Firstly that he has pleaded guilty. Secondly that he has expressed remorse for his conduct to the complainant and to others. Thirdly
he is a first offender and finally that no serious degree of force was used to commit the offence.
- However she conceded that there were aggravating factors in that this was a serious breach of trust in that the complainant is his
niece and a very close relative. There was age disparity of approximately 25 years in that at the time of the offence, the complainant
was 18 years old and the offender was 41 years.
Finally, that there was a prevalence of this offence in this province.
- She submitted that on balance, the aggravating factors and the mitigating factors balance out such that a sentence of between 3 to
4 years imprisonment would be sufficient.
- Mr. Miviri, counsel for the State submitted that the court should sentence the offender to such a sentence which would not only punish
the offender but also send a deterrent message to other would be offenders that the courts would not tolerate this kind of behavior.

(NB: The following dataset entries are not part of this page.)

Brucella abortus MC

Carbohydrate-active enzymes of this genome, by CAZy family (locus or protein name [GenBank protein]).
Taxonomy ID: 235
Lineage: cellular organisms; Bacteria; Pseudomonadati; Pseudomonadota; Alphaproteobacteria; Hyphomicrobiales; Brucellaceae; Brucella/Ochrobactrum group; Brucella; Brucella melitensis group
Glycoside Hydrolases (GH) in 21 proteins; GlycosylTransferases (GT) in 27 proteins; Carbohydrate Esterases (CE) in 3 proteins; Carbohydrate-Binding Modules (CBM) in 2 proteins

GH3 (1): CJP70_00505 [ASU73954.1]
GH23 (4): CJP70_07635 [ASU75189.1]; CJP70_01675 [ASU74162.1]; CJP70_07280 [ASU75130.1]; CJP70_04625 [ASU74672.1]
GH25 (2): CJP70_07300 [ASU75134.1]; CJP70_14530 [ASU76523.1]
GH26 (1): CJP70_14235 [ASU76472.1]
GH73 (1): CJP70_03655 [ASU74509.1]
GH102 (1): CJP70_10385 [ASU75655.1]
GH103 (4): CJP70_16330 [ASU76833.1]; CJP70_09150 [ASU75444.1]; CJP70_07305 [ASU75135.1]; CJP70_04810 [ASU74708.1]
GH108 (2): CJP70_05010 [ASU74742.1]; CJP70_00625 [ASU73976.1]
GHnc (3): CJP70_16335 [ASU76834.1]; CJP70_06130 [ASU74926.1]; CJP70_11245 [ASU75969.1]
GT2 (5): CJP70_16015 [ASU76777.1]; CJP70_16160 [ASU76803.1]; CJP70_03350 [ASU74456.1]; CJP70_14250 [ASU76475.1]; CJP70_00230 [ASU73906.1]
GT4 (5): CJP70_02220 [ASU74258.1]; CJP70_00985 (fragment) [ASU74044.1]; CJP70_05000 [ASU74740.1]; CJP70_07585 [ASU75181.1]; CJP70_02175 [ASU74251.1]
GT19 (1): CJP70_05870 [ASU74882.1]
GT25 (2): CJP70_08090 [ASU75271.1]; CJP70_03230 [ASU74434.1]
GT25+GT121 (1): CJP70_01795 [ASU74182.1]
GT26 (1): CJP70_16170 (fragment) [ASU76805.1]
GT28 (1): CJP70_07225 (MurG) [ASU75121.1]
GT30 (1): CJP70_15635 [ASU76712.1]
GT32 (1): CJP70_05695 (fragment) [ASU74849.1]
GT51 (4): CJP70_04365 [ASU74630.1]; CJP70_08920 [ASU75408.1]; CJP70_01950 [ASU74211.1]; CJP70_00320 [ASU73923.1]
GT84+GH189+GH94 (1): CJP70_04395 [ASU74635.1]
GT119 (1): CJP70_07230 (FtsW) [ASU75122.1]
GTnc (2): CJP70_02910 (fragment) [ASU74376.1]; CJP70_04995 [ASU74739.1]
CE4 (1): CJP70_03100 [ASU74412.1]
CE9 (1): CJP70_12425 (NagA) [ASU76181.1]
CE11 (1): CJP70_07190 [ASU75114.1]
CBM50 (2): CJP70_00455 [ASU73945.1]; CJP70_02660 [ASU74333.1]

He submitted that the sentence should be such so as to demonstrate that court will do its part to protect young girls and to protect
family as a basic unit. He referred me to my own decision in State v Robinson Tovuna (Unreported and Unnumbered judgement CR 119/10 (11/4/2011).
- I have read the authorities that have been referred to me by counsel for the offender. A trend is emerging from those authorities
and it appears that the sentences range between the maximum sentences to 3 to 4 years imprisonment. This naturally reflects the principle
that each case must be determined on its own facts and circumstances.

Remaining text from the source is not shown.